FILE* fp = fopen("~/Desktop/fun.txt", "r")

to

FILE* fp = fopen("/home/<yourusername>/Desktop/fun.txt", "r")

Characters like '~', '*' are interpreted by the shell and expanded.

Upvotes: 6

WhoBuntu
WhoBuntu

Reputation: 304

Double-check that you have the correct full file path. Go to the file, right-click on it and select "properties". Are you entering in the path exactly as it is shown, including any suffixes? I.e. if the file is called "file.txt", make sure you include the ".txt" suffix in your code.

Upvotes: -1

JackCColeman
JackCColeman

Reputation: 3807

It looks like the answers have prompted edits of original problem. However, as it is currently written there is NO extension on the file name? Is this really true? or does the file end in "*.txt" etc.?

Upvotes: -1

Barmar
Barmar

Reputation: 780984

You can't use ~ in pathnames to represent the user's home directory. That notation is recognized by shells and some other applications, but it's not part of the Unix filesystem interface. You need to spell out the user's actual home directory.

fopen("/home/username/Desktop/fun.txt", "r")

Upvotes: 4

devnull
devnull

Reputation: 123498

You need to expand ~. Use getenv("HOME").

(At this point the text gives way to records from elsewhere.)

A KEGG organism pathway
Organism: Paenibacillus sp. IHB B 3084 (Prokaryotes > Bacteria > Bacilli > Paenibacillus)

[Reaction sequence 1]
1) L-Aspartate => Iminoaspartate. L-Aspartate + Oxygen <=> Iminoaspartate + Hydrogen peroxide (R00481, EC 1.4.3.16). Catalysed by L-aspartate oxidase: ASL14_11595.
2) Iminoaspartate => Quinolinate. Quinolinate + 2 H2O + Orthophosphate <=> Iminoaspartate + Glycerone phosphate (R04292, EC 2.5.1.72). Catalysed by quinolinate synthase: ASL14_24715.
3) Quinolinate => Nicotinate D-ribonucleotide. Nicotinate D-ribonucleotide + Diphosphate + CO2 <=> Quinolinate + 5-Phospho-alpha-D-ribose 1-diphosphate (R03348, EC 2.4.2.19). Catalysed by nicotinate-nucleotide pyrophosphorylase (carboxylating): ASL14_11590.
4) Nicotinate D-ribonucleotide <=> Deamino-NAD+. ATP + Nicotinate D-ribonucleotide <=> Diphosphate + Deamino-NAD+ (R03005, EC 2.7.7.18). Catalysed by nicotinate-nucleotide adenylyltransferase: nadD (ASL14_21105).
5) Deamino-NAD+ => NAD+. ATP + Deamino-NAD+ + Ammonia <=> AMP + Diphosphate + NAD+ (R00189, EC 6.3.1.5). Catalysed by NAD+ synthase: ASL14_08230.

[Further reactions]
  Nicotinate D-ribonucleotide <=> Nicotinate. Nicotinate D-ribonucleotide + Diphosphate + ADP + Orthophosphate <=> Nicotinate + 5-Phospho-alpha-D-ribose 1-diphosphate + ATP + H2O + H+ (R01724, EC 6.3.4.21). Catalysed by nicotinate phosphoribosyltransferase: ASL14_00965.
  Nicotinate D-ribonucleotide => Nicotinate D-ribonucleoside. Nicotinate D-ribonucleotide + H2O <=> Nicotinate D-ribonucleoside + Orthophosphate (R03346, EC 3.1.3.5). Catalysed by 5'-nucleotidase / UDP-sugar diphosphatase: ASL14_06060.
  Nicotinate D-ribonucleoside <=> Nicotinate. Nicotinate D-ribonucleoside + Orthophosphate <=> Nicotinate + alpha-D-Ribose 1-phosphate + H+ (R02295, EC 2.4.2.1). Catalysed by purine-nucleoside phosphorylase: ASL14_22985; purine-nucleoside phosphorylase: ASL14_16185.
  Deamino-NAD+ => Nicotinate D-ribonucleotide. Deamino-NAD+ + H2O <=> AMP + Nicotinate D-ribonucleotide (R03004, EC 3.6.1.22). Catalysed by NAD+ diphosphatase: ASL14_09140.
  NAD+ => Nicotinamide D-ribonucleotide. NAD+ + H2O <=> AMP + Nicotinamide D-ribonucleotide (R00103, EC 3.6.1.22). Catalysed by NAD+ diphosphatase: ASL14_09140.
  Nicotinamide D-ribonucleotide <=> NAD+. ATP + Nicotinamide D-ribonucleotide <=> Diphosphate + NAD+ (R00137, EC 2.7.7.18). Catalysed by nicotinate-nucleotide adenylyltransferase: nadD.
  NAD+ => NADP+. ATP + NAD+ <=> ADP + NADP+ (R00104, EC 2.7.1.23). Catalysed by NAD+ kinase: ppnK (ASL14_17185).
  NAD+ => Nicotinamide. NAD+ + Histone N6-acetyl-L-lysine + H2O <=> Nicotinamide + Histone-L-lysine + O-Acetyl-ADP-ribose + H+ (R10633, EC 2.3.1.286). Catalysed by NAD-dependent protein deacetylase/lipoamidase: ASL14_19440.
  NAD+ => Nicotinamide. NAD+ + Protein N6-acetyl-L-lysine + H2O <=> Nicotinamide + Protein lysine + O-Acetyl-ADP-ribose + H+ (R10634, EC 2.3.1.286). Catalysed by NAD-dependent protein deacetylase/lipoamidase: ASL14_19440.
  Nicotinamide D-ribonucleotide => Nicotinamide-beta-riboside. Nicotinamide D-ribonucleotide + H2O <=> Nicotinamide-beta-riboside + Orthophosphate (R02323, EC 3.1.3.5). Catalysed by 5'-nucleotidase / UDP-sugar diphosphatase: ASL14_06060.
  Nicotinamide-beta-riboside <=> Nicotinamide. Nicotinamide-beta-riboside + Orthophosphate <=> Nicotinamide + alpha-D-Ribose 1-phosphate (R02294, EC 2.4.2.1). Catalysed by purine-nucleoside phosphorylase: ASL14_22985; purine-nucleoside phosphorylase: ASL14_16185.

The pathway described above: Nicotinate and nicotinamide metabolism - Paenibacillus sp. IHB B 3084
KEGG pathway paih00760
Class: Metabolism > Metabolism of cofactors and vitamins

[Modules complete in this genome]
  NAD biosynthesis, aspartate => quinolinate => NAD (M00115)
ph1_transposed_filled_constrained (YahyaFarooqi/AntiGEM): Alanine and Aspartate Metabolism
Organism: Bacillus subtilis subsp. subtilis str. 168
4 reactions and 6 genes.
The model file names no subsystems; reactions are grouped by the subsystem or pathway that their identifiers have in BiGG, VMH, KEGG or MetaCyc.

- L-Alanine → D-Alanine in the cytosol. Alanine racemase (EC 5.1.1.1), encoded by alrA.
- L-Glutamate + Pyruvate → 2-Oxoglutarate + L-Alanine in the cytosol. L-alanine transaminase (EC 2.6.1.2), encoded by yugH.
- L-Aspartate + ATP + L-Glutamine + H2O → AMP + L-Asparagine + L-Glutamate + H+ + Diphosphate in the cytosol. Asparagine synthase (glutamine-hydrolysing) (EC 6.3.5.4), encoded by asnB or asnO or asnH.
- L-Glutamate + Oxaloacetate → 2-Oxoglutarate + L-Aspartate in the cytosol. Aspartate transaminase (EC 2.6.1.1), encoded by aspB.

Genes: alrA, yugH, asnB, asnO, asnH, aspB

getenv at opengroup even provides some code:

const char *name = "HOME";
char *value;
value = getenv(name);

Upvotes: 3

Mat
Mat

Reputation: 206689

The ~ in the path is probably the issue. It's your shell that expands that on the command line. fopen doesn't invoke a shell to do substitutions on the path, you'll need to do that yourself.

So pass a complete (relative or absolute) path to fopen, not something that requires shell expansions (~, globbing patterns or shell variables).